Noted geriatric psychiatrist Petrie returns to VUMC
Sometimes 75-year-old Shirley Wiles is sweet and loving. Sometimes she pinches and grabs her husband, Jim, and tells him she has never loved him. You never know which Shirley you’re going to get at any given hour of any day.
Such is the life of a patient with Alzheimer’s disease.
Wiles is the patient of William Petrie, M.D., a geriatric psychiatrist who has returned to Vanderbilt University Medical Center after 30 years to lead the Geriatric Psychiatry Outpatient Program, which includes a senior assessment clinic for patients with behavioral and memory problems, like dementia and Alzheimer’s disease, and to provide support for their families.
“Our patients have difficult symptoms and may require medication, but their families are in distress and need support,” said Petrie, professor of Clinical Psychiatry and a graduate of both Vanderbilt University and Vanderbilt University School of Medicine.
“There is an immense need for this type of care and there aren’t many doctors in town who do this type work – working with both the patient and their families. These families have a high rate of depression and other medical illnesses and co-morbidities. With high levels of stress you get reduced immune function, and these caregivers are not getting enough sleep.”
Petrie said most families of patients with Alzheimer’s don’t have the community and professional help they need.
“It’s a downward progression. The spouse of a typical Alzheimer’s disease patient is providing care about 80 hours a week. We’re talking about 75 and 85 year olds. It’s like working a full-time job, and going out and getting another job at Wal-Mart,” he said.
“Bill, without a doubt, is the premier geriatric psychiatrist in all of Tennessee,” said Stephan Heckers, M.D., chair of Psychiatry. “He is also one of the busiest clinicians you will ever find. It was a coup to get him back.”
Heckers said the geriatric clinic will provide the full spectrum of service for the evaluation and treatment of dementia-related illnesses. “The clinic is not just for those with serious memory problems, it’s also for those who feel they are forgetting too much. We have the ability to do an assessment to rule out dementia.”
The addition of Petrie to the faculty and the new program will have an impact on the training of future psychiatrists, Heckers said. “We will have the ability to train all residents in geriatric psychiatry, and we also plan to complement outpatient geriatrics with an inpatient component, part of our strategic plan,” he said.
Petrie said the fastest growing segment of the population is in those older than 85. “And because Alzheimer’s is age-related, the older you get, the more likely you are to get it,” he said.

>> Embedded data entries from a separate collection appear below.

[Citrate cycle (TCA cycle, Krebs cycle) (module M00009, complete in this genome)]
1. Acetyl-CoA + Oxaloacetate <=> Citrate. Citrate + CoA <=> Acetyl-CoA + H2O + Oxaloacetate (R00351, EC 2.3.3.1). Catalysed by citrate synthase: CS (103292425).
2. Citrate <=> Isocitrate. Citrate <=> cis-Aconitate + H2O (R01325, EC 4.2.1.3). Catalysed by aconitate hydratase: ACO2 (103289062), ACO1 (103299814). Then: Isocitrate <=> cis-Aconitate + H2O (R01900, EC 4.2.1.3). Catalysed by aconitate hydratase: ACO2, ACO1. Alternatively: Citrate <=> Isocitrate (R01324, EC 4.2.1.3). Catalysed by aconitate hydratase: ACO2, ACO1.
3. Isocitrate <=> 2-Oxoglutarate. Isocitrate + NADP+ <=> Oxalosuccinate + NADPH + H+ (R01899, EC 1.1.1.42). Catalysed by isocitrate dehydrogenase: IDH1 (103289356), IDH2 (103304344). Then: Oxalosuccinate <=> 2-Oxoglutarate + CO2 (R00268, EC 1.1.1.42). Catalysed by isocitrate dehydrogenase: IDH1, IDH2. Alternatively: Isocitrate + NADP+ <=> 2-Oxoglutarate + CO2 + NADPH + H+ (R00267, EC 1.1.1.42). Catalysed by isocitrate dehydrogenase: IDH1, IDH2. Alternatively: Isocitrate + NAD+ <=> 2-Oxoglutarate + CO2 + NADH + H+ (R00709, EC 1.1.1.41). Catalysed by isocitrate dehydrogenase (NAD+): IDH3B (103285616), IDH3G (103302214), IDH3A (103303834).
4. 2-Oxoglutarate + Enzyme N6-(lipoyl)lysine => [Dihydrolipoyllysine-residue succinyltransferase] S-succinyldihydrolipoyllysine. 2-Oxoglutarate + Thiamin diphosphate <=> 3-Carboxy-1-hydroxypropyl-ThPP + CO2 (R00621, EC 1.2.4.2). Catalysed by 2-oxoglutarate dehydrogenase E1 component: OGDHL (103292830), OGDH (103303600). Then: 3-Carboxy-1-hydroxypropyl-ThPP + Enzyme N6-(lipoyl)lysine <=> [Dihydrolipoyllysine-residue succinyltransferase] S-succinyldihydrolipoyllysine + Thiamin diphosphate (R03316, EC 1.2.4.2). Catalysed by 2-oxoglutarate dehydrogenase E1 component: OGDHL, OGDH. Alternatively: 2-Oxoglutarate + Enzyme N6-(lipoyl)lysine <=> [Dihydrolipoyllysine-residue succinyltransferase] S-succinyldihydrolipoyllysine + CO2 (R01700, EC 1.2.4.2). Catalysed by 2-oxoglutarate dehydrogenase E1 component: OGDHL, OGDH.
5. [Dihydrolipoyllysine-residue succinyltransferase] S-succinyldihydrolipoyllysine => Succinyl-CoA + Enzyme N6-(dihydrolipoyl)lysine. Succinyl-CoA + Enzyme N6-(dihydrolipoyl)lysine <=> CoA + [Dihydrolipoyllysine-residue succinyltransferase] S-succinyldihydrolipoyllysine (R02570, EC 2.3.1.61). Catalysed by 2-oxoglutarate dehydrogenase E2 component (dihydrolipoamide succinyltransferase): DLST (103283573).
6. Enzyme N6-(dihydrolipoyl)lysine <=> Enzyme N6-(lipoyl)lysine. Enzyme N6-(dihydrolipoyl)lysine + NAD+ <=> Enzyme N6-(lipoyl)lysine + NADH + H+ (R07618, EC 1.8.1.4). Catalysed by dihydrolipoyl dehydrogenase: DLD (103293734).
7. Succinyl-CoA <=> Succinate. GTP + Succinate + CoA <=> GDP + Orthophosphate + Succinyl-CoA (R00432, EC 6.2.1.4). Catalysed by succinyl-CoA synthetase alpha subunit: SUCLG1 (103299037); succinyl-CoA synthetase beta subunit: SUCLG2 (103290432), SUCLA2 (103295601). Alternatively: ITP + Succinate + CoA <=> IDP + Orthophosphate + Succinyl-CoA (R00727, EC 6.2.1.4). Catalysed by succinyl-CoA synthetase alpha subunit: SUCLG1; succinyl-CoA synthetase beta subunit: SUCLG2, SUCLA2.
8. Succinate <=> Fumarate. Quinone + Succinate <=> Hydroquinone + Fumarate (R02164, EC 1.3.5.1). Catalysed by succinate dehydrogenase (ubiquinone) flavoprotein subunit: SDHA (103305131); succinate dehydrogenase (ubiquinone) iron-sulfur subunit: SDHB (103292010); succinate dehydrogenase (ubiquinone) cytochrome b560 subunit: SDHC (103296482); succinate dehydrogenase (ubiquinone) membrane anchor subunit: SDHD (103293785).
9. Fumarate <=> (S)-Malate. (S)-Malate <=> Fumarate + H2O (R01082, EC 4.2.1.2). Catalysed by fumarate hydratase, class II: FH (103301629).
10. (S)-Malate <=> Oxaloacetate. (S)-Malate + NAD+ <=> Oxaloacetate + NADH + H+ (R00342, EC 1.1.1.37). Catalysed by malate dehydrogenase: MDH1 (103291490); malate dehydrogenase: MDH2 (103286024).

[Pentose phosphate pathway (Pentose phosphate cycle) (module M00004, complete in this genome)]
1. beta-D-Glucose 6-phosphate <=> D-Glucono-1,5-lactone 6-phosphate. beta-D-Glucose 6-phosphate + NADP+ <=> D-Glucono-1,5-lactone 6-phosphate + NADPH + H+ (R02736, EC 1.1.1.363, 1.1.1.49). Catalysed by glucose-6-phosphate 1-dehydrogenase: G6PD (103302237); hexose-6-phosphate dehydrogenase: H6PD (103295302). Alternatively: beta-D-Glucose 6-phosphate + NAD+ <=> D-Glucono-1,5-lactone 6-phosphate + NADH + H+ (R10907, EC 1.1.1.363). Catalysed by glucose-6-phosphate 1-dehydrogenase: G6PD.
2. D-Glucono-1,5-lactone 6-phosphate <=> 6-Phospho-D-gluconate. D-Glucono-1,5-lactone 6-phosphate + H2O <=> 6-Phospho-D-gluconate (R02035, EC 3.1.1.31). Catalysed by 6-phosphogluconolactonase: PGLS (103299561); hexose-6-phosphate dehydrogenase: H6PD.
3. 6-Phospho-D-gluconate <=> D-Ribulose 5-phosphate. 6-Phospho-D-gluconate + NADP+ <=> D-Ribulose 5-phosphate + CO2 + NADPH + H+ (R01528, EC 1.1.1.44). Catalysed by 6-phosphogluconate dehydrogenase: PGD (103295313). Alternatively: 6-Phospho-D-gluconate + NAD+ <=> D-Ribulose 5-phosphate + CO2 + NADH + H+ (R10221, EC 1.1.1.343). Catalysed by 6-phosphogluconate dehydrogenase: PGD.
4. D-Ribulose 5-phosphate <=> D-Xylulose 5-phosphate (R01529, EC 5.1.3.1). Catalysed by ribulose-phosphate 3-epimerase: RPE (103289349).
5. From the product of step 3: D-Ribulose 5-phosphate <=> D-Ribose 5-phosphate. D-Ribose 5-phosphate <=> D-Ribulose 5-phosphate (R01056, EC 5.3.1.6). Catalysed by ribose 5-phosphate isomerase A: RPIA (103297410).
6. D-Ribose 5-phosphate + D-Xylulose 5-phosphate <=> Sedoheptulose 7-phosphate + D-Glyceraldehyde 3-phosphate. Sedoheptulose 7-phosphate + D-Glyceraldehyde 3-phosphate <=> D-Ribose 5-phosphate + D-Xylulose 5-phosphate (R01641, EC 2.2.1.1). Catalysed by transketolase: TKT (103290421), TKTL2 (103290743), TKTL1 (103302251).
7. Sedoheptulose 7-phosphate + D-Glyceraldehyde 3-phosphate <=> D-Erythrose 4-phosphate + D-Fructose 6-phosphate (R08575, EC 2.2.1.2). Catalysed by transaldolase: TALDO1 (103302572).
8. D-Erythrose 4-phosphate + D-Xylulose 5-phosphate <=> D-Fructose 6-phosphate + D-Glyceraldehyde 3-phosphate. D-Fructose 6-phosphate + D-Glyceraldehyde 3-phosphate <=> D-Erythrose 4-phosphate + D-Xylulose 5-phosphate (R01067, EC 2.2.1.1). Catalysed by transketolase: TKT, TKTL2, TKTL1.
9. D-Fructose 6-phosphate <=> alpha-D-Glucose 6-phosphate. alpha-D-Glucose 6-phosphate <=> D-Fructose 6-phosphate (R13199, EC 5.3.1.9). Catalysed by glucose-6-phosphate isomerase: GPI (103284485).
10. alpha-D-Glucose 6-phosphate <=> beta-D-Glucose 6-phosphate (R02739, EC 5.3.1.9). Catalysed by glucose-6-phosphate isomerase: GPI.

The risk, which doubles every five years, increases from one in 100 at age 60 to one in three at 90.
“We need to get young doctors and young nurses interested in treating older patients. It’s a huge job,” Petrie said. “As baby boomers get older, we don’t have the doctors and nurses to take care of them.”
Petrie said that Vanderbilt’s expertise in imaging will prove invaluable in the care of patients with dementia-related illnesses.
“One of our agendas is to develop clinical tools for use. We have a state-of-the-art imaging department and a strength in genetics, but the problem, in both areas, is that we really haven’t figured out what to do. We have terrific imaging, but we don’t know what it means with Alzheimer’s and other dementias. And Alzheimer’s and most dementias are determined by multiple genes that we don’t really understand.”
Petrie is bringing his own research program to Vanderbilt, studying the antibody treatment and immune therapies used to reduce the amyloid burden in Alzheimer’s disease.
Another goal of Petrie’s and Vanderbilt’s is to develop new medications for patients with Alzheimer’s. There are currently four drugs available for Alzheimer’s patients, none of them very effective, Petrie said.
“We need to develop new drugs aimed specifically at the illness. Current drugs are not. They are fairly non-specific and not powerful enough to provide the help that patients and their families need.”
For Shirley Wiles, her family continues to struggle with the frequent personality changes and they wait for her to wander, as most Alzheimer’s patients do.
“I wake up in the middle of the night and check on her,” Jim Wiles said. I’m with her 24 hours a day, seven days a week. Sometimes her daughters take her shopping and I’m able to relax.”
Liles said that his wife’s medication has helped her moods. “It’s made her a little happier. He (Petrie) is helping us by helping her.”